Beneath this line is the data. Output exactly the lines from the line with "2-Phenylacetamide <=> Phenylacetic" to the line with "L-Phenylalanine <=> 2-Phenylacetamide.", both ends included, and nothing more.
# # # #
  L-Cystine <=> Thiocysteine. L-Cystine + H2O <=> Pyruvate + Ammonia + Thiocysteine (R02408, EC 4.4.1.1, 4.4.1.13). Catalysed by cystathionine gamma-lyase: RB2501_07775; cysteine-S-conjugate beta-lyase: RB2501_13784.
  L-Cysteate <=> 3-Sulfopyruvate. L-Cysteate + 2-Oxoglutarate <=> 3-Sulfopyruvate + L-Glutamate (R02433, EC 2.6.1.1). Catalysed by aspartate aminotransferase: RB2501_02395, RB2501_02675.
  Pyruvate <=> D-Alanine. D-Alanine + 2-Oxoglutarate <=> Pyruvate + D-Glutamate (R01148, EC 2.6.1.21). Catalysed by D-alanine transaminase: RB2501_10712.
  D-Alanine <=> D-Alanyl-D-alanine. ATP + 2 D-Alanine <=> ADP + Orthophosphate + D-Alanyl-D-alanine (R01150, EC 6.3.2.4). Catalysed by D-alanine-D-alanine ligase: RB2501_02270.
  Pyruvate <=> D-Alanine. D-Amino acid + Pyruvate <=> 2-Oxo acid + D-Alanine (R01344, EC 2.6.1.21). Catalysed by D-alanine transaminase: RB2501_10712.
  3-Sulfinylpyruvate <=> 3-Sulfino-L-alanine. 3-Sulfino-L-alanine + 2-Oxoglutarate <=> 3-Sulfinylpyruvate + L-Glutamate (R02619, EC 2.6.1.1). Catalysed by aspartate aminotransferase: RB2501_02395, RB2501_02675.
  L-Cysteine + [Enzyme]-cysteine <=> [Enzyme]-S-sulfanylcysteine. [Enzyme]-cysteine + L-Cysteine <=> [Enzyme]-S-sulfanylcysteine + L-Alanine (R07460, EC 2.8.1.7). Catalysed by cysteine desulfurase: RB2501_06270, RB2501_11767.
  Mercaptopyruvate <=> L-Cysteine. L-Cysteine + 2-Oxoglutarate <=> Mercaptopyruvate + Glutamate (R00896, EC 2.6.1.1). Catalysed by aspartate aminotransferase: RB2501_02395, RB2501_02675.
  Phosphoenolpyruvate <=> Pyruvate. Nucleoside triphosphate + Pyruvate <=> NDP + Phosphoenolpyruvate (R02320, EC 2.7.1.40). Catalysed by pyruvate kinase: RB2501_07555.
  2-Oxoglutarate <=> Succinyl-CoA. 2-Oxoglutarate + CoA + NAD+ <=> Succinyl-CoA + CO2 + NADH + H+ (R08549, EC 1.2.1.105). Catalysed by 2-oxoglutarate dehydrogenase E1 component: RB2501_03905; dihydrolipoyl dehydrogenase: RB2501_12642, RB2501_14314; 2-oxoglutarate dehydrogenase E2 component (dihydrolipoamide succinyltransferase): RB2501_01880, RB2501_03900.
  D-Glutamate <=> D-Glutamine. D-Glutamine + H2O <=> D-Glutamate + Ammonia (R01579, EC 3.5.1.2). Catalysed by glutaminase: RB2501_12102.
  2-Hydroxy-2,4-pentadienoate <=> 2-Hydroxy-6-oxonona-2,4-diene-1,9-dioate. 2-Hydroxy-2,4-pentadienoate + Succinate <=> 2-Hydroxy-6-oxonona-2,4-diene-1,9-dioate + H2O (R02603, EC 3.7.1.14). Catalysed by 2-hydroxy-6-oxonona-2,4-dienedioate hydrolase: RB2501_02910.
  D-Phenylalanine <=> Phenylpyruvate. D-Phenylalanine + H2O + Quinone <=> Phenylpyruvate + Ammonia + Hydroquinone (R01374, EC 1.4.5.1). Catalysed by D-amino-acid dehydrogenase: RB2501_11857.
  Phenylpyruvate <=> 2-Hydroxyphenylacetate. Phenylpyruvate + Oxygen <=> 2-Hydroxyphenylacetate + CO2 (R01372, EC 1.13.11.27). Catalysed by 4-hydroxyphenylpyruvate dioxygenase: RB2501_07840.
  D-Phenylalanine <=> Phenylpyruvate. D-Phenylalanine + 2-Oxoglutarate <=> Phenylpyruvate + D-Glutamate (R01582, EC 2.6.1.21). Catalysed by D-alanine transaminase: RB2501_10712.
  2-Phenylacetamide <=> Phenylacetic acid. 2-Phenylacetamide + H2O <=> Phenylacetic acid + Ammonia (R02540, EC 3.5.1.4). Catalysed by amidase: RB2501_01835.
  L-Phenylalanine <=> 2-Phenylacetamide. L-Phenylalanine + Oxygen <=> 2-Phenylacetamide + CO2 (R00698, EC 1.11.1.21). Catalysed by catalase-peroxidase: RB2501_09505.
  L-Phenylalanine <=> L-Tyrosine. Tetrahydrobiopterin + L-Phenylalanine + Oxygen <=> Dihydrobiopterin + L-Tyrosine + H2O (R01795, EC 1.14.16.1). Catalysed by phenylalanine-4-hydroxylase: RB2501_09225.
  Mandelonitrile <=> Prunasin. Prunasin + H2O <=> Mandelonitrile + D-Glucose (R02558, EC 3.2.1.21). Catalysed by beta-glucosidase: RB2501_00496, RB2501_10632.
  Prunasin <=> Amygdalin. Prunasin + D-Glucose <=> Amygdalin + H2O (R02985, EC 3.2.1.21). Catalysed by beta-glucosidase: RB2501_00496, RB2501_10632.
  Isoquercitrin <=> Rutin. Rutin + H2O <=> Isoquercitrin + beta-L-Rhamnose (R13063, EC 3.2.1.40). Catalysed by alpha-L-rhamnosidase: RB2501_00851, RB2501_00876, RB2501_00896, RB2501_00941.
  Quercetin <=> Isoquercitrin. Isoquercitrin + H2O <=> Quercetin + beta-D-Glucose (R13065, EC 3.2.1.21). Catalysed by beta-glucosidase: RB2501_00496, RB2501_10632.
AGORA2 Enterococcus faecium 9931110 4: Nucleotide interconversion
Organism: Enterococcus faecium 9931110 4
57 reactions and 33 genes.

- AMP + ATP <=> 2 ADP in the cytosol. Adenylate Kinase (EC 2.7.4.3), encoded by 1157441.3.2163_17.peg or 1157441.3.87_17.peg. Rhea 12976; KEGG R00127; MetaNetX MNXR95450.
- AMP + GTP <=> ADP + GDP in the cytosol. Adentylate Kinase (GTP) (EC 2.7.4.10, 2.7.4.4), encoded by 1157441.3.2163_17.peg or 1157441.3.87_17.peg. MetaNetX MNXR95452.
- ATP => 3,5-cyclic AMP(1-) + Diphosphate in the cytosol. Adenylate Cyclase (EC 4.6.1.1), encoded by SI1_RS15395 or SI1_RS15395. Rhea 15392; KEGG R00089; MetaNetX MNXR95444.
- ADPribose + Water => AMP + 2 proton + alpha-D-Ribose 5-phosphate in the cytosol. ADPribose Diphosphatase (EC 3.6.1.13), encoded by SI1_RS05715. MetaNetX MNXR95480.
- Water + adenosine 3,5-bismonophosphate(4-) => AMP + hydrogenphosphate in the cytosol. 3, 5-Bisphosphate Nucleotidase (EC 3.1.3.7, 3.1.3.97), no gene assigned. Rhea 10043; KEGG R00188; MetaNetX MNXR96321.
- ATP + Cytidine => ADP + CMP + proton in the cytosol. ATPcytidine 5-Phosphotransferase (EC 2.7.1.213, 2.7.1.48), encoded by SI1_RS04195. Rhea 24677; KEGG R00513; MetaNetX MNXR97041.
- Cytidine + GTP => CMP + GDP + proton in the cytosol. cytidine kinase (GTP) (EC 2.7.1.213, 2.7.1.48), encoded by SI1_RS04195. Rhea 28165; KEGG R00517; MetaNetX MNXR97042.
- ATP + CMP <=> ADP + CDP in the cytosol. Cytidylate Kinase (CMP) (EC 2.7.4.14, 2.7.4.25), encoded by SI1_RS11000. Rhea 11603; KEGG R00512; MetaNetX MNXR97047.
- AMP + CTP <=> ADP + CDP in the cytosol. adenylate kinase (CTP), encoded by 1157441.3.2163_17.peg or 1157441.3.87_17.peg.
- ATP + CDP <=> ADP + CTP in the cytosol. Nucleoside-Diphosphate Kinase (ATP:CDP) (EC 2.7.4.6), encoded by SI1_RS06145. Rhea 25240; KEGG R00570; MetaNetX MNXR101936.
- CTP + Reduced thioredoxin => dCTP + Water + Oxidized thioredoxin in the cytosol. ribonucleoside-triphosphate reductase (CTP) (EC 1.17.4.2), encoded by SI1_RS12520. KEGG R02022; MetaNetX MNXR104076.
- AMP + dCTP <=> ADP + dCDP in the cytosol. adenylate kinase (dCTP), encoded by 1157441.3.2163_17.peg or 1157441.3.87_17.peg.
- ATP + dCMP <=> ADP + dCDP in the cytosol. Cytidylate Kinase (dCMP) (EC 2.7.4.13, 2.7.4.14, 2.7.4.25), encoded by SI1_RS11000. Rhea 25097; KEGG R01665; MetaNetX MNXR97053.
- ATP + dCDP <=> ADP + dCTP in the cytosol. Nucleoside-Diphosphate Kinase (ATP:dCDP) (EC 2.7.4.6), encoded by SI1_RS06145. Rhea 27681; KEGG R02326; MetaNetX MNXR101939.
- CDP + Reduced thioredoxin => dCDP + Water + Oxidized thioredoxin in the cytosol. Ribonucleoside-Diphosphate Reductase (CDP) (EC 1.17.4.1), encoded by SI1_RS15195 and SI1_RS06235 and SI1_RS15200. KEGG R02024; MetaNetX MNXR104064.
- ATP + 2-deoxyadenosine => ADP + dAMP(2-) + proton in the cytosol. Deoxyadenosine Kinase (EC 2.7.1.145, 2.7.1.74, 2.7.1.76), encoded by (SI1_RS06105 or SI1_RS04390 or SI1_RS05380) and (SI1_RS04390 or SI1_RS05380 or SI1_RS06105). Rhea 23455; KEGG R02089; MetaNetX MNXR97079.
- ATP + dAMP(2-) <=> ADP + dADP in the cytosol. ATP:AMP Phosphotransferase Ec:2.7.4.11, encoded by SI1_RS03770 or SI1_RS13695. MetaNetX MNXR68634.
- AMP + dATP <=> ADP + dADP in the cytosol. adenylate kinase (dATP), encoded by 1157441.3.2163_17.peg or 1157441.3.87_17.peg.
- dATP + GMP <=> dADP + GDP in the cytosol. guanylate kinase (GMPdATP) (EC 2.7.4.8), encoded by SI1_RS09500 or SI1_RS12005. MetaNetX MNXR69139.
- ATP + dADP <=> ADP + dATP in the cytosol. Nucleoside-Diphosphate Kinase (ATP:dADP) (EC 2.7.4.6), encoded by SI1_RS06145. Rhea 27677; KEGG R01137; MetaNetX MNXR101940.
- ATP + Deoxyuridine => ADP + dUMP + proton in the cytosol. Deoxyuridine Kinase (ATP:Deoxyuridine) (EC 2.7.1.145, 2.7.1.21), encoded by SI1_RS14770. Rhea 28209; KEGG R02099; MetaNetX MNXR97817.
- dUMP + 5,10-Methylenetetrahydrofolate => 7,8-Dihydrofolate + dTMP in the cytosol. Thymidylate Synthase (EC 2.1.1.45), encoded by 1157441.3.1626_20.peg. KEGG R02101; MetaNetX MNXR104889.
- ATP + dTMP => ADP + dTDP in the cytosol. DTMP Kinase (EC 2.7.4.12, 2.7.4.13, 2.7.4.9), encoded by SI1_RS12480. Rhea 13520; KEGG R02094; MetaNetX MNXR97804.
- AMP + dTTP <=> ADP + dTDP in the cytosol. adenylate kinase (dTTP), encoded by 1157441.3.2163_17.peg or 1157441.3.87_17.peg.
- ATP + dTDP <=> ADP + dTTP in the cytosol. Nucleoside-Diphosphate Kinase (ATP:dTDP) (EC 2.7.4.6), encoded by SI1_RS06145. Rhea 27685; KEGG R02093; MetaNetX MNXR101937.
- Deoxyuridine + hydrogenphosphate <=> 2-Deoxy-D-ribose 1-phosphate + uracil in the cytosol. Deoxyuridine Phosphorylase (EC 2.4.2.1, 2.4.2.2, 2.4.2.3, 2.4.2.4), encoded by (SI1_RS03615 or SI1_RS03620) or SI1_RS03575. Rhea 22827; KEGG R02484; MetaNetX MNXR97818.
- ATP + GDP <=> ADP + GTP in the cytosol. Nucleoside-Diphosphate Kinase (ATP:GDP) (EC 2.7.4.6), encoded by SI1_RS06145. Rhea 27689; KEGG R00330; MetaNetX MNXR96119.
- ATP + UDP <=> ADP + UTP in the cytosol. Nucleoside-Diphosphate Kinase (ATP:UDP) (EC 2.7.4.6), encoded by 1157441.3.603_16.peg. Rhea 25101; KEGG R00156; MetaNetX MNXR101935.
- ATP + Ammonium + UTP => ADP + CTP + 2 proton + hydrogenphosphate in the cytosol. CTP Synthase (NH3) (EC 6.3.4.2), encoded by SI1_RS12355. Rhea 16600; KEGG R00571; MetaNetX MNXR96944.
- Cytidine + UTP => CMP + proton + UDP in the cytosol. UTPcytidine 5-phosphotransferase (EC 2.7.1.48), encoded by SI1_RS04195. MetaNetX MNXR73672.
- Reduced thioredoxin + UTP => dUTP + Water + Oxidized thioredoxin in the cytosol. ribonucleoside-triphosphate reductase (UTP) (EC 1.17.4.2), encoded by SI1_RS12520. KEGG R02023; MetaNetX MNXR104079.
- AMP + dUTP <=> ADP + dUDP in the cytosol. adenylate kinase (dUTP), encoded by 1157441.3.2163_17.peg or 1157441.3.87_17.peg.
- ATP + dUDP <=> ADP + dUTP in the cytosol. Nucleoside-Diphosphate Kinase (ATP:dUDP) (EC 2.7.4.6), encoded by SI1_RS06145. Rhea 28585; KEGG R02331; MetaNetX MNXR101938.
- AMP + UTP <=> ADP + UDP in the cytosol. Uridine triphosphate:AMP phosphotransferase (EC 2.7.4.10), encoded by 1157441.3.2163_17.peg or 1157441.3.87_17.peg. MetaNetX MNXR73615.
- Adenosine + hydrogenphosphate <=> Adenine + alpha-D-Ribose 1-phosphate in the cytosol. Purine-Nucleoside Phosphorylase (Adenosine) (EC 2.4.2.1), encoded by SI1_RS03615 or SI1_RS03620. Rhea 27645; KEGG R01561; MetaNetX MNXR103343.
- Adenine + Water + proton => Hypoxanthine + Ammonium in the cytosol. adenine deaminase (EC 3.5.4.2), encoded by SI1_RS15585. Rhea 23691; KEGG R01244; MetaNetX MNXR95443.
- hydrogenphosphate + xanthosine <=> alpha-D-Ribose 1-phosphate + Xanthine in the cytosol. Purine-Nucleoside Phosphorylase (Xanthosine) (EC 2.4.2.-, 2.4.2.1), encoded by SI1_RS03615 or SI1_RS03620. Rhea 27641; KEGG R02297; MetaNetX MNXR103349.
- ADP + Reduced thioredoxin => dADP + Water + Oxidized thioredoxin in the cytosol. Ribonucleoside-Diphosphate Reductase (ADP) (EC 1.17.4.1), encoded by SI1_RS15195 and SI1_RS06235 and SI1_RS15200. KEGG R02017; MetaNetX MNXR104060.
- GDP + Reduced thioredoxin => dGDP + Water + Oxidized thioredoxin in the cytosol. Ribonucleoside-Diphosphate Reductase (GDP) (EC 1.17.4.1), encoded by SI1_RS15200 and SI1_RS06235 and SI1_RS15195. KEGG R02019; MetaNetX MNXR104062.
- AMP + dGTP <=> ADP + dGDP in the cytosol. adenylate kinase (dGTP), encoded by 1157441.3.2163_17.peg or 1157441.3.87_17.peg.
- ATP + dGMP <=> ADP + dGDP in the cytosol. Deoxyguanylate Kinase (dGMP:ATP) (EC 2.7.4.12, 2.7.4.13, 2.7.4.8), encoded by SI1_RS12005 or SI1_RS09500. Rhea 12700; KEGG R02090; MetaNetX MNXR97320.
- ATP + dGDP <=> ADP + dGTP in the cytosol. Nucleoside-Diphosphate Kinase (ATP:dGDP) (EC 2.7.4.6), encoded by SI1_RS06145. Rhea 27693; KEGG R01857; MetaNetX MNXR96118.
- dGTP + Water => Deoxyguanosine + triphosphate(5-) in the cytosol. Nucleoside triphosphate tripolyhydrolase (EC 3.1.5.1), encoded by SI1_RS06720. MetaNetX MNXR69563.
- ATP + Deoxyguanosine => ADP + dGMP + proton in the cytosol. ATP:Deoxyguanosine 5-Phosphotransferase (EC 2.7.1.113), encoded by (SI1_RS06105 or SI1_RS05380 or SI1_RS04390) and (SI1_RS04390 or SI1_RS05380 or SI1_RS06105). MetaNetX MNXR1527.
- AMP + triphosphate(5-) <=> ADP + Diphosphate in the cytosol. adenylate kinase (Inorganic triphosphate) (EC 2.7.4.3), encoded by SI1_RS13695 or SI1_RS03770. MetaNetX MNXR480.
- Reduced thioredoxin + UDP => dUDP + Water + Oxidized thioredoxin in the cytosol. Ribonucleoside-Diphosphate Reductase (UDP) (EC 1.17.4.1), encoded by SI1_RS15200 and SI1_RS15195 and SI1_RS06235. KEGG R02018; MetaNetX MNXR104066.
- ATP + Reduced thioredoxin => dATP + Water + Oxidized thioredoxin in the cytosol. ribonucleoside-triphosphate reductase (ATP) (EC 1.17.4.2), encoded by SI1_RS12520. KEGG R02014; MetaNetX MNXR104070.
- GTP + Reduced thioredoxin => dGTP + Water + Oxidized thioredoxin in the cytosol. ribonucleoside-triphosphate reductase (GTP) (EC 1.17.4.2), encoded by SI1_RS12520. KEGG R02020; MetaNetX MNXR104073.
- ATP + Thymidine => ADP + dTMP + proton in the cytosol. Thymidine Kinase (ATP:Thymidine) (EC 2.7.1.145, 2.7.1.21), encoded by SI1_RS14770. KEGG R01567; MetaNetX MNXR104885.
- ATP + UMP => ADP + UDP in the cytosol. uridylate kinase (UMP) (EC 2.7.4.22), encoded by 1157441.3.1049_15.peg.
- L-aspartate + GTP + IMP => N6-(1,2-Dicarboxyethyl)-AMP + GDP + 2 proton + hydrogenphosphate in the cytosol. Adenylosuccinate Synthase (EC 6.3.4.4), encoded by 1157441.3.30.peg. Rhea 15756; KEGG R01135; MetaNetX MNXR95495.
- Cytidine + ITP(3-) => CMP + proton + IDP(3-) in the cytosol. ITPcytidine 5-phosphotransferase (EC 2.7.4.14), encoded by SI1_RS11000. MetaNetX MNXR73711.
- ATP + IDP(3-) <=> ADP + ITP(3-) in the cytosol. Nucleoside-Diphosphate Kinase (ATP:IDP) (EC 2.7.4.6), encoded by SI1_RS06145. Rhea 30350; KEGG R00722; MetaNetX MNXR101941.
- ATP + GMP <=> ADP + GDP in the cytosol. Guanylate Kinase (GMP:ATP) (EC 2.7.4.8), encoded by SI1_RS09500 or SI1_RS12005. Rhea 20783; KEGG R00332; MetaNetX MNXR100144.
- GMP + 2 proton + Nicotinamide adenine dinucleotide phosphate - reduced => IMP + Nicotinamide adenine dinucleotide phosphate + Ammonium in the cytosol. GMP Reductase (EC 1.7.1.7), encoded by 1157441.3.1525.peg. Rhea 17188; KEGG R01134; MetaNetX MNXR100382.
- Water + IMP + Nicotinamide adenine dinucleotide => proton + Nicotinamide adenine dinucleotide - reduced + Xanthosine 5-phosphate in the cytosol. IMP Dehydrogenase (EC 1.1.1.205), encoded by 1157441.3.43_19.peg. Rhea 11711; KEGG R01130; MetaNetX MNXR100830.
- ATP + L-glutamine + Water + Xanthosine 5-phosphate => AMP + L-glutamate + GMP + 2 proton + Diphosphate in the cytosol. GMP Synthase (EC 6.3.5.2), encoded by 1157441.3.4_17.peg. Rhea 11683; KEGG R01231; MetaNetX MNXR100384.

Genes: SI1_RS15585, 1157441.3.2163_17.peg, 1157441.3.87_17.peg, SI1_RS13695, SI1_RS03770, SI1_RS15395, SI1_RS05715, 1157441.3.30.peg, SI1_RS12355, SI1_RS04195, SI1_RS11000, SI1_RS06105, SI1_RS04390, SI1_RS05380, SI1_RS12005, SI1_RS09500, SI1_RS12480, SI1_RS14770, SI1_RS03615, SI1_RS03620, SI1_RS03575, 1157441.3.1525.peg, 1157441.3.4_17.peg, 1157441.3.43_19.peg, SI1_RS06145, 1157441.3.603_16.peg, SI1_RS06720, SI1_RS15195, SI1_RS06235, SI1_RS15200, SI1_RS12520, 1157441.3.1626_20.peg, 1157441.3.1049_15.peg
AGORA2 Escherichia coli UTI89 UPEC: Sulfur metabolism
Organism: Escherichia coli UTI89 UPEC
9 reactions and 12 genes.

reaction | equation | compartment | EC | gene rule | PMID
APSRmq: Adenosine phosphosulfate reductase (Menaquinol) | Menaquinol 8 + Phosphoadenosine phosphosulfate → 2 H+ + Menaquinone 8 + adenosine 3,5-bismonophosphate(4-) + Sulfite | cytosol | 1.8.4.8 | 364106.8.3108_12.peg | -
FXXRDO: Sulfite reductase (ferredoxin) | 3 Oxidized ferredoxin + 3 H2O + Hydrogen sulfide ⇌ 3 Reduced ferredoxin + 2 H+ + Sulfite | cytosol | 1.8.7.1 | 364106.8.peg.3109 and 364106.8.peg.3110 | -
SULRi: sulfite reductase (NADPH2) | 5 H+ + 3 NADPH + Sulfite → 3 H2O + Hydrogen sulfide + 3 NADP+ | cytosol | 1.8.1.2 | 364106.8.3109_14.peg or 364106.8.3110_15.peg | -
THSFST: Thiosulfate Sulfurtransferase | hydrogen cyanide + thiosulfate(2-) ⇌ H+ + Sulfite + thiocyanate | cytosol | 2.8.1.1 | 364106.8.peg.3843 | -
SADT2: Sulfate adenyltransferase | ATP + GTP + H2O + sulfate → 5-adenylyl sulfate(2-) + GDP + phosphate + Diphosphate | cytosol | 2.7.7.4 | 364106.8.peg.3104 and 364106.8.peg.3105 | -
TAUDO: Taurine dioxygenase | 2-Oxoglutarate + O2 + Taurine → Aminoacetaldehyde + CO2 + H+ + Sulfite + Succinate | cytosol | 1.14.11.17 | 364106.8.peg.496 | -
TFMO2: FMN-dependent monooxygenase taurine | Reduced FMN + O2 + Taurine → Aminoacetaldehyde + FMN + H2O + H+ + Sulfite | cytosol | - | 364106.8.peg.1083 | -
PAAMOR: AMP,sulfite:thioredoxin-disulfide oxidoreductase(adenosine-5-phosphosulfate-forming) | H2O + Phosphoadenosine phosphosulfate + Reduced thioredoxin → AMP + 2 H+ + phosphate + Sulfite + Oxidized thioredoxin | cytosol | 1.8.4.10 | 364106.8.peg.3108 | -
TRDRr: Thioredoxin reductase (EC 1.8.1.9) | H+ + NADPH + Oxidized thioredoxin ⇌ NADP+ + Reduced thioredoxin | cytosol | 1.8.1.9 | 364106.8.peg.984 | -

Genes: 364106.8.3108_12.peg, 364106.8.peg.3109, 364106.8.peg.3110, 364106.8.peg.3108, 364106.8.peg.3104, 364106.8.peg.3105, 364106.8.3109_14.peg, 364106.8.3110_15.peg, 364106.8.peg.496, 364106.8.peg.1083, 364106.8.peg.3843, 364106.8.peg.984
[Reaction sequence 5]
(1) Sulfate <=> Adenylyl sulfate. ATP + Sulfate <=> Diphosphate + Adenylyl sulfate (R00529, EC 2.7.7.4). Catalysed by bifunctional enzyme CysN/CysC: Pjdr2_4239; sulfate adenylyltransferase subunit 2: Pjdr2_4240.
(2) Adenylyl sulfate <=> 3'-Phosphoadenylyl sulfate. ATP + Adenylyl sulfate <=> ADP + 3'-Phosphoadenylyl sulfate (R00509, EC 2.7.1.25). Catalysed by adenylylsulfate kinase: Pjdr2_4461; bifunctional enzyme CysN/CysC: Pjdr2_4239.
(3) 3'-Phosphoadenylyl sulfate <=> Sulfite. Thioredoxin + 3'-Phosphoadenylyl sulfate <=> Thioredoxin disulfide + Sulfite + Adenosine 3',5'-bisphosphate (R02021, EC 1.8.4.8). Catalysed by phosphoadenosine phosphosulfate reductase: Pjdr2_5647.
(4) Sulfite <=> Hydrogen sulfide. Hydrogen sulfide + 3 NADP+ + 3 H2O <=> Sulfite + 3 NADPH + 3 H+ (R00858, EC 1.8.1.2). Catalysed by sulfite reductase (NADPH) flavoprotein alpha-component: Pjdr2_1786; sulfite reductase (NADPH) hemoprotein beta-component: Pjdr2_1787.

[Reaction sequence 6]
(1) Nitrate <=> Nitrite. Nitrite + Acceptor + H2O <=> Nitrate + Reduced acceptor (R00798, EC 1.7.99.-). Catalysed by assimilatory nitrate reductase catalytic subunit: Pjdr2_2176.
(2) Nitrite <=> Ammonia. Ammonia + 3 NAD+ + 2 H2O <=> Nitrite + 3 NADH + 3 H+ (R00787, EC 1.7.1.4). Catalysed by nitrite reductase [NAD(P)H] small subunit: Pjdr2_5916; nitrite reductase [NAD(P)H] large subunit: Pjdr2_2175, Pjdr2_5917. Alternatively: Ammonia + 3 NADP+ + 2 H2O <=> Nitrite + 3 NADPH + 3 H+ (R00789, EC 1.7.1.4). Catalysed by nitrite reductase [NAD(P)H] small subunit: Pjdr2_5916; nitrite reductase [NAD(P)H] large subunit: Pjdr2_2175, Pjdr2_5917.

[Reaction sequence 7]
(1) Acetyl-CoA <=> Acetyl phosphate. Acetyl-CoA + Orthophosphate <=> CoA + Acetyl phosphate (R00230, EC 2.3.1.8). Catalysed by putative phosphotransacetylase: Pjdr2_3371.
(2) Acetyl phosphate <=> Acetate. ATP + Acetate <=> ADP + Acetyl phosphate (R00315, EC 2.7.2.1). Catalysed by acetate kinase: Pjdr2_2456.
# # # #
Response to the exercise =
  2-Phenylacetamide <=> Phenylacetic acid. 2-Phenylacetamide + H2O <=> Phenylacetic acid + Ammonia (R02540, EC 3.5.1.4). Catalysed by amidase: RB2501_01835.
  L-Phenylalanine <=> 2-Phenylacetamide. L-Phenylalanine + Oxygen <=> 2-Phenylacetamide + CO2 (R00698, EC 1.11.1.21). Catalysed by catalase-peroxidase: RB2501_09505.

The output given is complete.